WASHINGTON — James Kilpatrick’s in-your-face, conservative bickering with liberal commentator Shana Alexander three decades ago was famously parodied — and then copied for years to come on broadcast and cable channels.
Even more lasting were his contributions as the nation’s most widely syndicated political columnist and a dozen books on everything from politics and the Supreme Court to the use and abuse of the English language.
Kilpatrick, who rose from cub reporter to one of the nation’s most recognized conservative voices, died Sunday at 89, said his wife, Marianne Means.
“He was a hell of a fella,” said Means, 76, herself a former columnist for Hearst Newspapers. “He cultivated a public image on TV of being a cranky conservative, . . . but he wasn’t a cranky conservative at home.”
TV watchers in the 1970s knew Kilpatrick as the conservative half of the “Point-Counterpoint” segment of CBS’s “60 Minutes.” Baby boomers, though, would always know the conservative-liberal pairing is what inspired the “Saturday Night Live” parody featuring Dan Aykroyd and Jane Curtin — and Aykroyd’s dismissal of Curtin’s opinions with a terse, “Jane, you ignorant slut.”

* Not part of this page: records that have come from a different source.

60. 3alpha,7alpha,24-trihydroxy-5beta-cholestanoyl-CoA:NAD+ oxidoreductase (rxn03287_c0), EC 1.1.1.35
   NAD + 3alpha,7alpha,24-Trihydroxy-5beta-cholestanoyl-CoA <-> H+ + NADH + 3alpha,7alpha-Dihydroxy-5beta-24-oxocholestanoyl-CoA  (cytosol)
   Genes: NZ_CP004387_1_2463094_2461097 or NZ_CP004387_1_2848754_2850901

61. acetyl-CoA C-acyltransferase, putative / 3-ketoacyl-CoA thiolase, putative (rxn03288_c0), EC 2.3.1.16
   CoA + 3alpha,7alpha-Dihydroxy-5beta-24-oxocholestanoyl-CoA -> Propionyl-CoA + Chenodeoxyglycocholoyl-CoA  (cytosol)

62. 3alpha,7alpha,12alpha,24-tetrahydroxy-5beta-cholestanoyl-CoA:NAD+ oxidoreductase (rxn03289_c0), EC 1.1.1.35
   NAD + 3alpha,7alpha,12alpha,24-Tetrahydroxy-5beta-cholestanoyl-CoA <-> H+ + NADH + 3alpha,7alpha,12alpha-Trihydroxy-5beta-24-oxocholestanoyl-CoA  (cytosol)
   Genes: NZ_CP004387_1_2463094_2461097 or NZ_CP004387_1_2848754_2850901

63. 3alpha,7alpha,12alpha,24-tetrahydroxy-5beta-cholestanoyl-CoA:NAD+ oxidoreductase (rxn15495_c0), EC 1.1.1.35
   NAD + (24R,25R)-3alpha,7alpha,12alpha,24-Tetrahydroxy-5beta-cholestan-26- oyl-CoA <-> H+ + NADH + 3alpha,7alpha,12alpha-Trihydroxy-5beta-24-oxocholestanoyl-CoA  (cytosol)
   Genes: NZ_CP004387_1_2463094_2461097 or NZ_CP004387_1_2848754_2850901

64. (3S)-3-Hydroxyacyl-CoA:NAD+ oxidoreductase (rxn03860_c0), EC 1.1.1.35
   NAD + (Hydroxymethylphenyl)succinyl-CoA <-> H+ + NADH + Benzoylsuccinyl-CoA  (cytosol)
   Genes: NZ_CP004387_1_2463094_2461097 or NZ_CP004387_1_2848754_2850901

65. cis-2-Methyl-5-isopropylhexa-2,5-dienoyl-CoA hydro-lyase (rxn04274_c0), EC 4.2.1.17
   H2O + cis-2-Methyl-5-isopropylhexa-2,5-dienoyl-CoA <-> 3-Hydroxy-2,6-dimethyl-5-methylene-heptanoyl-CoA  (cytosol)
   Genes: NZ_CP004387_1_2463094_2461097 or NZ_CP004387_1_2848754_2850901

66. trans-2-Methyl-5-isopropylhexa-2,5-dienoyl-CoA hydro-lyase (rxn04275_c0), EC 4.2.1.17
   H2O + trans-2-Methyl-5-isopropylhexa-2,5-dienoyl-CoA <-> 3-Hydroxy-2,6-dimethyl-5-methylene-heptanoyl-CoA  (cytosol)
   Genes: NZ_CP004387_1_2463094_2461097 or NZ_CP004387_1_2848754_2850901

67. (S)-3-hydroxyacyl-CoA:NAD+ oxidoreductase (rxn04750_c0), EC 1.1.1.35
   H+ + NADH + 3-Oxoadipyl-CoA -> NAD + (3S)-3-Hydroxyadipyl-CoA  (cytosol)
   Genes: NZ_CP004387_1_2463094_2461097 or NZ_CP004387_1_2848754_2850901

68. (3S)-3-hydroxyacyl-CoA hydro-lyase (rxn04751_c0), EC 4.2.1.17
   H2O + 5-Carboxy-2-pentenoyl-CoA <-> H+ + (3S)-3-Hydroxyadipyl-CoA  (cytosol)
   Genes: NZ_CP004387_1_2463094_2461097 or NZ_CP004387_1_2848754_2850901

69. FACOAL140(ISO) (rxn05247_c0), EC 6.2.1.3
   ATP + CoA + fa1 -> PPi + AMP + fa1coa  (cytosol)

70. FACOAL150(anteiso) (rxn05248_c0), EC 6.2.1.3
   ATP + CoA + fa4 -> PPi + AMP + fa4coa  (cytosol)

71. FACOAL150(ISO) (rxn05249_c0), EC 6.2.1.3
   ATP + CoA + fa3 -> PPi + AMP + fa3coa  (cytosol)

72. FACOAL160(ISO) (rxn05250_c0), EC 6.2.1.3
   ATP + CoA + fa6 -> PPi + AMP + fa6coa  (cytosol)

73. FACOAL170(anteiso) (rxn05251_c0), EC 6.2.1.3
   ATP + CoA + fa12 -> PPi + AMP + fa12coa  (cytosol)

74. FACOAL170(ISO) (rxn05252_c0), EC 6.2.1.3
   ATP + CoA + fa11 -> PPi + AMP + fa11coa  (cytosol)

75. acyl-coenzyme A ligase (rxn05736_c0), EC 6.2.1.3
   ATP + CoA + Myristic acid -> PPi + H+ + AMP + Myristoyl-CoA  (cytosol)

76. (3S)-3-Hydroxyacyl-CoA hydro-lyase (rxn06216_c0), EC 4.2.1.17
   (S)-3-Hydroxyacyl-CoA <-> H2O + trans-2-Enoyl-CoA  (cytosol)
   Genes: NZ_CP004387_1_2463094_2461097 or NZ_CP004387_1_2848754_2850901

77. (3R)-3-Hydroxyacyl-CoA hydro-lyase (rxn06347_c0), EC 4.2.1.17
   (R)-3-Hydroxyacyl-CoA <-> H2O + cis-2,3-Dehydroacyl-CoA  (cytosol)
   Genes: NZ_CP004387_1_2463094_2461097 or NZ_CP004387_1_2848754_2850901

78. rxn07679 (rxn07679_c0), EC 4.2.1.17
   3-Hydroxy-OPC8-CoA <-> H2O + trans-2-Enoyl-OPC8-CoA  (cytosol)
   Genes: NZ_CP004387_1_2463094_2461097 or NZ_CP004387_1_2848754_2850901

79. rxn07683 (rxn07683_c0), EC 4.2.1.17
   3-Hydroxy-OPC6-CoA <-> H2O + trans-2-Enoyl-OPC6-CoA  (cytosol)
   Genes: NZ_CP004387_1_2463094_2461097 or NZ_CP004387_1_2848754_2850901

80. rxn07687 (rxn07687_c0), EC 4.2.1.17
   3-Hydroxy-OPC4-CoA <-> H2O + trans-2-Enoyl-OPC4-CoA  (cytosol)
   Genes: NZ_CP004387_1_2463094_2461097 or NZ_CP004387_1_2848754_2850901

81. 3-hydroxy-5-methylhex-4-enoyl-CoA hydro-lyase (rxn07882_c0), EC 4.2.1.17
   H2O + (2E)-5-Methylhexa-2,4-dienoyl-CoA <-> 3-Hydroxy-5-methylhex-4-enoyl-CoA  (cytosol)
   Genes: NZ_CP004387_1_2463094_2461097 or NZ_CP004387_1_2848754_2850901

82. 3-hydroxy-5-methylhex-4-enoyl-CoA:NAD+ oxidoreductase (rxn07883_c0), EC 1.1.1.35
   NAD + 3-Hydroxy-5-methylhex-4-enoyl-CoA <-> H+ + NADH + 5-Methyl-3-oxo-4-hexenoyl-CoA  (cytosol)
   Genes: NZ_CP004387_1_2463094_2461097 or NZ_CP004387_1_2848754_2850901

83. 3-hydroxyacyl-CoA dehydratase (3-hydroxyoctadecanoyl-CoA) (rxn08413_c0), EC 4.2.1.17
   (S)-3-Hydroxyoctadecanoyl-CoA <-> H2O + (2E)-Octadecenoyl-CoA  (cytosol)
   Genes: NZ_CP004387_1_2463094_2461097 or NZ_CP004387_1_2848754_2850901

84. fatty-acid-CoA ligase (decanoate transport via vectoral Co-A coupling) (rxn08448_c0), EC 6.2.1.3
   ATP [cytosol] + CoA [cytosol] + H+ [extracellular space] + Decanoate [extracellular space] -> PPi [cytosol] + 2 H+ [cytosol] + AMP [cytosol] + Decanoyl-CoA [cytosol]

85. fatty-acid-CoA ligase (dodecanoate transport via vectoral Co-A coupling) (rxn08449_c0), EC 6.2.1.3
   ATP [cytosol] + CoA [cytosol] + H+ [extracellular space] + ddca [extracellular space] -> PPi [cytosol] + 2 H+ [cytosol] + AMP [cytosol] + Lauroyl-CoA [cytosol]

86. fatty-acid-CoA ligase (tetradecanoate transport via vectoral Co-A coupling) (rxn08450_c0), EC 6.2.1.3
   ATP [cytosol] + CoA [cytosol] + H+ [extracellular space] + Myristic acid [extracellular space] -> PPi [cytosol] + 2 H+ [cytosol] + AMP [cytosol] + Myristoyl-CoA [cytosol]

87. fatty-acid-CoA ligase (tetradecenoate transport via vectoral Co-A coupling) (rxn08451_c0), EC 6.2.1.3
   ATP [cytosol] + CoA [cytosol] + H+ [extracellular space] + tetradecenoate [extracellular space] -> PPi [cytosol] + H+ [cytosol] + AMP [cytosol] + Tetradecenoyl-CoA [cytosol]

88. tetradecenoyl-coa cis-trans isomerization (rxn09288_c0), EC 5.3.3.8
   Tetradecenoyl-CoA -> H+ + (2E)-Tetradecenoyl-CoA  (cytosol)
   Genes: NZ_CP004387_1_2463094_2461097 or NZ_CP004387_1_2848754_2850901

89. fatty-acid-CoA ligase (hexadecanoate transport via vectoral Co-A coupling) (rxn08452_c0), EC 6.2.1.3
   ATP [cytosol] + CoA [cytosol] + H+ [extracellular space] + Palmitate [extracellular space] -> PPi [cytosol] + 2 H+ [cytosol] + AMP [cytosol] + Palmitoyl-CoA [cytosol]

90. fatty-acid-CoA ligase (hexadecenoate transport via vectoral Co-A coupling) (rxn08453_c0), EC 6.2.1.3
   ATP [cytosol] + CoA [cytosol] + H+ [extracellular space] + hexadecenoate [extracellular space] -> PPi [cytosol] + H+ [cytosol] + AMP [cytosol] + Hexadecenoyl-CoA [cytosol]

91. hexadecenoyl-coa cis-trans isomerization (rxn08706_c0), EC 5.3.3.8
   Hexadecenoyl-CoA -> H+ + (2E)-Hexadecenoyl-CoA  (cytosol)
   Genes: NZ_CP004387_1_2463094_2461097 or NZ_CP004387_1_2848754_2850901

92. fatty-acid-CoA ligase (octadecanoate transport via vectoral Co-A coupling) (rxn08454_c0), EC 6.2.1.3
   ATP [cytosol] + CoA [cytosol] + H+ [extracellular space] + ocdca [extracellular space] -> PPi [cytosol] + 2 H+ [cytosol] + AMP [cytosol] + strcoa [cytosol]

93. fatty-acid-CoA ligase (octadecenoate transport via vectoral Co-A coupling) (rxn08455_c0), EC 6.2.1.3
   ATP [cytosol] + CoA [cytosol] + H+ [extracellular space] + octadecenoate [extracellular space] -> PPi [cytosol] + H+ [cytosol] + AMP [cytosol] + Octadecenoyl-CoA [cytosol]

94. Octadecenoyl-coa cis-trans isomerization (rxn09038_c0), EC 5.3.3.8
   Octadecenoyl-CoA -> (2E)-Octadecenoyl-CoA  (cytosol)
   Genes: NZ_CP004387_1_2463094_2461097 or NZ_CP004387_1_2848754_2850901
AGORA2 Burkholderia cenocepacia AU 1054: Methane metabolism
Organism: Burkholderia cenocepacia AU 1054
6 reactions and 12 genes.

reaction | equation | compartment | EC | gene rule | PMID
6P3HXI: 6-phospho-3-hexuloisomerase | D-arabino-6-Phospho-hex-3-ulose ⇌ D-Fructose 6-phosphate | cytosol | 5.3.1.27 | WP_041489552.1 or WP_011546153.1 or BCEN_RS32185 or WP_011546154.1 or xylA [WP_011549898.1] or WP_011545210.1 | -
FALDGAT: alpha,beta-Dihydroxyethyl-TPP:formaldehyde glycolaldehydetransferase | alpha,beta-Dihydroxyethyl-ThDP + formaldehyde ⇌ glycerone + H+ + Thiamine diphosphate | cytosol | - | dxs [WP_012338492.1] | -
X5PGAT: D-Xylulose-5-phosphate:formaldehyde glycolaldehydetransferase | formaldehyde + D-xylulose 5-phosphate(2-) ⇌ glycerone + Glyceraldehyde 3-phosphate | cytosol | - | dxs [WP_012338492.1] | -
FALDH2: formaldehyde dehydrogenase | hydroxymethylglutathione + NAD+ ⇌ S-formylglutathionate(1-) + H+ + NADH | cytosol | 1.1.1, 1.1.1.284 | BLS50_RS11545 [WP_006483756.1] or BCEN_RS09915 | -
SHMGTyOX: S-(hydroxymethyl)glutathione:NADP+ oxidoreductase | S-(hydroxymethyl)glutathione(1-) + NADP+ ⇌ S-formylglutathionate(1-) + H+ + NADPH | cytosol | 1.1.1.284 | BLS50_RS30620 [WP_011545596.1] or (BCEN_RS09915 or BLS50_RS11545 [WP_006483756.1]) | -
SPYRD: Sulfopyruvate decarboxylase | 3-Sulfopyruvate → CO2 + Sulfoacetaldehyde | cytosol | - | WP_011547944.1 or BCEN_RS21085 | -
# Phospholipid Biosynthesis CL(16:0/18:1(9Z)/19:0cycw7/16:0) (SMP0001395, PW001379)

Organism: Escherichia coli
Category: Metabolic

## Description
Phospholipids are membrane components in E. coli. The major phospholipids of E. coli are phosphatidylethanolamine, phosphatidylglycerol, and cardiolipin. All phospholipids contain sn-glycerol-3-phosphate esterified with fatty acids at the sn-1 and sn-2 positions. The reaction starts from a glycerone phosphate (dihydroxyacetone phosphate) produced in glycolysis. The glycerone phosphate is transformed into an sn-glycerol 3-phosphate (glycerol 3 phosphate) by NADPH-driven glycerol-3-phosphate dehydrogenase. sn-Glycerol 3-phosphate is transformed to a 1-acyl-sn-glycerol 3-phosphate (lysophosphatidic acid). This can be achieved by an sn-glycerol-3-phosphate acyltransferase that interacts either with a long-chain acyl-CoA or with an acyl-[acp]. The 1-acyl-sn-glycerol 3-phosphate is transformed into a 1,2-diacyl-sn-glycerol 3-phosphate (phosphatidic acid) through a 1-acylglycerol-3-phosphate O-acyltransferase. This compound is then converted into a CPD-diacylglycerol through a CTP phosphatidate cytididyltransferase. CPD-diacylglycerol can be transformed either into an L-1-phosphatidylserine or an L-1-phosphatidylglycerol-phosphate through a phosphatidylserine synthase or a phosphatidylglycerophosphate synthase, respectively. The L-1-phosphatidylserine transforms into L-1-phosphatidylethanolamine through a phosphatidylserine decarboxylase. On the other hand, L-1-phosphatidylglycerol-phosphate gets transformed into an L-1-phosphatidyl-glycerol through a phosphatidylglycerophosphatase. These 2 products combine to produce a cardiolipin and an ethanolamine. The L-1 phosphatidyl-glycerol can also interact with cardiolipin synthase resulting in a glycerol and a cardiolipin.

## Steps
1. Dihydroxyacetone phosphate + Hydrogen Ion + NADPH => NADP + Glycerol 3-phosphate; catalysed by glycerol-3-phosphate dehydrogenase (aerobic) (gpsA); EC 1.1.1.94
2. Acyl carrier protein (acpP) + Glycerol 3-phosphate => Acyl carrier protein (acpP) + LPA(18:1(9Z)/0:0); catalysed by Glycerol-3-phosphate acyltransferase (plsB)
3. LPA(18:1(9Z)/0:0) + Stearoyl-CoA => Coenzyme A + DG(19:1(9Z)/18:1(9Z)/0:0); catalysed by 1-acyl-sn-glycerol-3-phosphate acyltransferase (plsC)
4. Cytidine triphosphate + Hydrogen Ion + DG(19:1(9Z)/18:1(9Z)/0:0) => CDP-DG(19:1(9Z)/18:1(9Z)) + Pyrophosphate; catalysed by Phosphatidate cytidylyltransferase (cdsA)
5. CDP-DG(19:1(9Z)/18:1(9Z)) + Glycerol 3-phosphate => Cytidine monophosphate + Hydrogen Ion + PGP(18:1(9Z)/18:1(9Z)); catalysed by CDP-diacylglycerol--glycerol-3-phosphate 3-phosphatidyltransferase (pgsA)
6. CDP-DG(19:1(9Z)/18:1(9Z)) + L-Serine => Cytidine monophosphate + Hydrogen Ion + PS(19:iso/18:1(9Z)); catalysed by CDP-diacylglycerol--serine O-phosphatidyltransferase (pssA)
7. Acyl carrier protein (acpP) + LPA(18:1(9Z)/0:0) => Acyl carrier protein (acpP) + DG(19:1(9Z)/18:1(9Z)/0:0); catalysed by 1-acyl-sn-glycerol-3-phosphate acyltransferase (plsC)
8. Octadecenoyl-CoA (N-C18:1CoA) + Glycerol 3-phosphate => Coenzyme A + LPA(18:1(9Z)/0:0); catalysed by Glycerol-3-phosphate acyltransferase (plsB)
9. Water + PGP(16:0/16:0) => PG(16:0/16:0) + Phosphate; catalysed by phosphatidylglycerophosphatase (pgpB, pgpA)
10. PS(18:1(9Z)/19:iso) + Hydrogen Ion => PE(18:1(9Z)/19:iso) + Carbon dioxide; catalysed by Phosphatidylserine decarboxylase proenzyme (psd)
11. PG(16:0/16:0) + PE(18:1(9Z)/19:iso) => Ethanolamine + CL(16:0/18:1(9Z)/19:0cycv8c/16:0); catalysed by cardiolipin synthase c (clsC)

## Linked pathways
glycolysis and pyruvate dehydrogenase (SMP00807)

## Proteins
1-acyl-sn-glycerol-3-phosphate acyltransferase (plsC, P26647); Glycerol-3-phosphate dehydrogenase [NAD(P)+] (gpsA, P0A6S7); Phosphatidylglycerophosphatase A (pgpA, P18200); CDP-diacylglycerol--serine O-phosphatidyltransferase (pssA, P23830); Acyl carrier protein (acpP, P0A6A8); Glycerol-3-phosphate acyltransferase (plsB, P0A7A7); CDP-diacylglycerol--glycerol-3-phosphate 3-phosphatidyltransferase (pgsA, P0ABF8); cardiolipin synthase c (clsC, P75919); Phosphatidate cytidylyltransferase (cdsA, P0ABG1); Phosphatidylserine decarboxylase proenzyme (psd, P0A8K1); Phosphatidylglycerophosphatase B (pgpB, P0A924)

## Metabolites
CDP-DG(19:1(9Z)/18:1(9Z)); CL(16:0/18:1(9Z)/19:0cycv8c/16:0); Carbon dioxide; Coenzyme A; Cytidine monophosphate; Cytidine triphosphate; DG(19:1(9Z)/18:1(9Z)/0:0); Dihydroxyacetone phosphate; Ethanolamine; Glycerol 3-phosphate; Hydrogen Ion; L-Serine; LPA(18:1(9Z)/0:0); NADP; NADPH; Octadecenoyl-CoA (N-C18:1CoA); PE(18:1(9Z)/19:iso); PG(16:0/16:0); PGP(16:0/16:0); PGP(18:1(9Z)/18:1(9Z)); PS(18:1(9Z)/19:iso); PS(19:iso/18:1(9Z)); Phosphate; Pyrophosphate; Stearoyl-CoA; Water

## References
PMID 26443744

The “60 Minutes” segment’s popularity was not lost on Kilpatrick: “People love to watch other people go at it. It does make for good entertainment,” he said in 1981.
He spent many years trying to make amends for the columns he penned for the Richmond (Va.) News Leader as a vocal supporter of racial segregation. “He apologized over and over publicly and in print when he could about being on the wrong side of the segregation issue,” Means said. “He was a son of the South.”
Kilpatrick received numerous journalism awards and was one of the few columnists ever honored as a fellow of the Society of Professional Journalists.
He worked for Universal Press Syndicate for years until retiring a couple of years ago.